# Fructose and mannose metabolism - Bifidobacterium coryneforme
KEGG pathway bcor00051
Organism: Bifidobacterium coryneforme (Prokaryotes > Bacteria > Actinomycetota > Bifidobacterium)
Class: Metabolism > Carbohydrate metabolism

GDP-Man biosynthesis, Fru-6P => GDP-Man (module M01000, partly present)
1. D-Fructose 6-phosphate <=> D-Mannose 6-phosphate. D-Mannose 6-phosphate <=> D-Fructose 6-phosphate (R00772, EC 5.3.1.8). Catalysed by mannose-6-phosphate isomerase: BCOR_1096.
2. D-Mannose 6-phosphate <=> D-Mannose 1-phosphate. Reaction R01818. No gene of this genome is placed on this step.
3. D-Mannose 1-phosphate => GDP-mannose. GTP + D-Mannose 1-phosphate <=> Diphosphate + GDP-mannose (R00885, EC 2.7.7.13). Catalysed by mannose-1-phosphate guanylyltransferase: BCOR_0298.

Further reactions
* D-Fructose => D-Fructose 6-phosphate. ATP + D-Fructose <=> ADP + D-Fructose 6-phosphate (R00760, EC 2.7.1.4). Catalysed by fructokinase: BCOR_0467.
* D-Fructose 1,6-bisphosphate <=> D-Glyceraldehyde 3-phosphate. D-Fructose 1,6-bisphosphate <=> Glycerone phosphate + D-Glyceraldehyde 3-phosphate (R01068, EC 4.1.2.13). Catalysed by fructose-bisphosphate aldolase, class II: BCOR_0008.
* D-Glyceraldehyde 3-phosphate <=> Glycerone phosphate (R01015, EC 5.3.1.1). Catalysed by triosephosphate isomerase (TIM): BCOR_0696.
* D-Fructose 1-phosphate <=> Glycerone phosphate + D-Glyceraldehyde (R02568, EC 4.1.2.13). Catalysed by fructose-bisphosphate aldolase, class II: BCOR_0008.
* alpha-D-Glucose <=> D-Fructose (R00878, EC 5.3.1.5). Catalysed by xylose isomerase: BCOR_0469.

...

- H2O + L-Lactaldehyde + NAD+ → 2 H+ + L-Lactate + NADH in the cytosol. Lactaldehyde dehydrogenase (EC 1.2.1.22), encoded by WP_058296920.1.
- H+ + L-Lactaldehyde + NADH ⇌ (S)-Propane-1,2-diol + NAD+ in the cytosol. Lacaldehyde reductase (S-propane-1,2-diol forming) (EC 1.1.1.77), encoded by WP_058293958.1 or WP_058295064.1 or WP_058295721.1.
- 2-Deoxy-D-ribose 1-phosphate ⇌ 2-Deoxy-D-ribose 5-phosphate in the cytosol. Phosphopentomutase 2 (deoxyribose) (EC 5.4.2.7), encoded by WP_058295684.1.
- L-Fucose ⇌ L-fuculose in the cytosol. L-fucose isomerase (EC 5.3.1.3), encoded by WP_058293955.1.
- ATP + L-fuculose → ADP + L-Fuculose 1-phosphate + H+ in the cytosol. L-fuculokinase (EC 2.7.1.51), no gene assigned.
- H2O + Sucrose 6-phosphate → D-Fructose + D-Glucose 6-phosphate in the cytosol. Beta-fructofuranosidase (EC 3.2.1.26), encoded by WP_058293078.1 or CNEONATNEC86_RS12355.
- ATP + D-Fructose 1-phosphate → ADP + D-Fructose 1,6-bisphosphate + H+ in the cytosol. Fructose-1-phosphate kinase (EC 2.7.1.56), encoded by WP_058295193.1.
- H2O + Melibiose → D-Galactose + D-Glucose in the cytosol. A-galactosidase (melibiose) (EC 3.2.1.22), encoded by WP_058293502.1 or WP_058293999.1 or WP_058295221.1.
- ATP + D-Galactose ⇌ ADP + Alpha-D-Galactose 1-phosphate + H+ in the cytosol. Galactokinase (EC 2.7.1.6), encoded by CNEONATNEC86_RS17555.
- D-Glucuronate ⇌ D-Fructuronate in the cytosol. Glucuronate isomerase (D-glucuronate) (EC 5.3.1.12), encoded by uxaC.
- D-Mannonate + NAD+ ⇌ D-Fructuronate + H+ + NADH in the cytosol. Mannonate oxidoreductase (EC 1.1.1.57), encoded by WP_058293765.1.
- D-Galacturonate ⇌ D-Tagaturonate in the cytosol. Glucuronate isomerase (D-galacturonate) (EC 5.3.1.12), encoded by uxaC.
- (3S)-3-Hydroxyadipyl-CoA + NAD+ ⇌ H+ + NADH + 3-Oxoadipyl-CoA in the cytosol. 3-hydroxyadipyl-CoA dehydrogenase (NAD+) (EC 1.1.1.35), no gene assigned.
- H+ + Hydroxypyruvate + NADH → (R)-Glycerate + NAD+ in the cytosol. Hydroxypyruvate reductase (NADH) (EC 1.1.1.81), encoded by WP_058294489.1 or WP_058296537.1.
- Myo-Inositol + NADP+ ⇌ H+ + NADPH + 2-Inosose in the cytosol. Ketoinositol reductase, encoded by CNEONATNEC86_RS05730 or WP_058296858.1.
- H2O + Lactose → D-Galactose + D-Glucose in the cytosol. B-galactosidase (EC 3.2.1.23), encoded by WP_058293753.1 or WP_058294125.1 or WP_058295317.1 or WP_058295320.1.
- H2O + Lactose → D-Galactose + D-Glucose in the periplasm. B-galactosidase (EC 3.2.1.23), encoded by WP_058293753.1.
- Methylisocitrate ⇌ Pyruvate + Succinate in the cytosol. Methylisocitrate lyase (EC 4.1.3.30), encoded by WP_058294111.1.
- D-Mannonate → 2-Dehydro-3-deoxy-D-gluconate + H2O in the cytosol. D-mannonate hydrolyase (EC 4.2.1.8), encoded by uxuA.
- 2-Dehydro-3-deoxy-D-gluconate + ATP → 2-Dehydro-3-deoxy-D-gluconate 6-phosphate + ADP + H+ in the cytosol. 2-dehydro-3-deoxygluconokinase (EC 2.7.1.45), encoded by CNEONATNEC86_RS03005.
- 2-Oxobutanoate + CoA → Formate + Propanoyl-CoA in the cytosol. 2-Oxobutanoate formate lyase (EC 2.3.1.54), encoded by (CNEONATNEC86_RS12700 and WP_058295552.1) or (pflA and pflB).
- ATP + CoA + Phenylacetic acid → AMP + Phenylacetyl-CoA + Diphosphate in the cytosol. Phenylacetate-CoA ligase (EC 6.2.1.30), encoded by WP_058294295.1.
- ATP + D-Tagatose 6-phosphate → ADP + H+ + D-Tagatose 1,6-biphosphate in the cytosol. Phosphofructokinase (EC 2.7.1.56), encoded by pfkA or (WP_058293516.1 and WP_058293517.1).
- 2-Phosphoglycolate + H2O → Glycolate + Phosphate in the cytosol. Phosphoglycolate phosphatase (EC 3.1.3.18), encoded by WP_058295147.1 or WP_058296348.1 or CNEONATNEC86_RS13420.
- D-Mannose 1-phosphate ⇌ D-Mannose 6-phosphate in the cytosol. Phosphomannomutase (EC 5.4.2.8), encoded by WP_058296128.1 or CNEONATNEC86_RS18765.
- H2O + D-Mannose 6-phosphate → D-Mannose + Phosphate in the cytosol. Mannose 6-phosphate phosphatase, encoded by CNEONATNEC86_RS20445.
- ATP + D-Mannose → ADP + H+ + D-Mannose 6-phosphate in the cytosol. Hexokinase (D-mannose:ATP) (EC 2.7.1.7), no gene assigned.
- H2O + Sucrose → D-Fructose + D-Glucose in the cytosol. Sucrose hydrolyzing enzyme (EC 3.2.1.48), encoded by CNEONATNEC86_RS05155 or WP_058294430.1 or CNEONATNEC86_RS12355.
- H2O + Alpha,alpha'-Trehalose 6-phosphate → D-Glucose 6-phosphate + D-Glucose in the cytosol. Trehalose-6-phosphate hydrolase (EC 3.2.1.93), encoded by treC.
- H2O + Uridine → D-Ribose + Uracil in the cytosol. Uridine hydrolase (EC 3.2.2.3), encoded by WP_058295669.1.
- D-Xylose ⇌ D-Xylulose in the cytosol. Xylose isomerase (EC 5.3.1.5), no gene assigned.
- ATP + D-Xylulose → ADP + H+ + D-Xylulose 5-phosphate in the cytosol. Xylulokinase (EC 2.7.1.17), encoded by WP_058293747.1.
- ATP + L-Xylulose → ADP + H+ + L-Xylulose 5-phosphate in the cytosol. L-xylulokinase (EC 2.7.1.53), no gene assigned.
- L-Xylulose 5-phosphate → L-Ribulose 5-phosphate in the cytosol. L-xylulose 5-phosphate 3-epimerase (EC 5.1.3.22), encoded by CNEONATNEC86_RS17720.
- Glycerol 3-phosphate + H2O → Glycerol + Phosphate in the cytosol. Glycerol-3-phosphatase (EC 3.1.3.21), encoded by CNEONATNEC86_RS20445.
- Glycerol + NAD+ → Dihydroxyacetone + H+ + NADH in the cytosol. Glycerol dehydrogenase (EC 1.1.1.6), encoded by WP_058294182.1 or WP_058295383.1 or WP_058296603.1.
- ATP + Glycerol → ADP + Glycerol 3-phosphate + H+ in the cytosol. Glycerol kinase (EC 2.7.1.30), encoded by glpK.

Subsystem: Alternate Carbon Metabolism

__Task requirements__:
Within the material above, output exactly the lines from the one with "- ATP + D-Fructose" through the one with "- H+ + Hydroxypyruvate", end lines included, and nothing besides.

__Task result__:
- ATP + D-Fructose 1-phosphate → ADP + D-Fructose 1,6-bisphosphate + H+ in the cytosol. Fructose-1-phosphate kinase (EC 2.7.1.56), encoded by WP_058295193.1.
- H2O + Melibiose → D-Galactose + D-Glucose in the cytosol. A-galactosidase (melibiose) (EC 3.2.1.22), encoded by WP_058293502.1 or WP_058293999.1 or WP_058295221.1.
- ATP + D-Galactose ⇌ ADP + Alpha-D-Galactose 1-phosphate + H+ in the cytosol. Galactokinase (EC 2.7.1.6), encoded by CNEONATNEC86_RS17555.
- D-Glucuronate ⇌ D-Fructuronate in the cytosol. Glucuronate isomerase (D-glucuronate) (EC 5.3.1.12), encoded by uxaC.
- D-Mannonate + NAD+ ⇌ D-Fructuronate + H+ + NADH in the cytosol. Mannonate oxidoreductase (EC 1.1.1.57), encoded by WP_058293765.1.
- D-Galacturonate ⇌ D-Tagaturonate in the cytosol. Glucuronate isomerase (D-galacturonate) (EC 5.3.1.12), encoded by uxaC.
- (3S)-3-Hydroxyadipyl-CoA + NAD+ ⇌ H+ + NADH + 3-Oxoadipyl-CoA in the cytosol. 3-hydroxyadipyl-CoA dehydrogenase (NAD+) (EC 1.1.1.35), no gene assigned.
- H+ + Hydroxypyruvate + NADH → (R)-Glycerate + NAD+ in the cytosol. Hydroxypyruvate reductase (NADH) (EC 1.1.1.81), encoded by WP_058294489.1 or WP_058296537.1.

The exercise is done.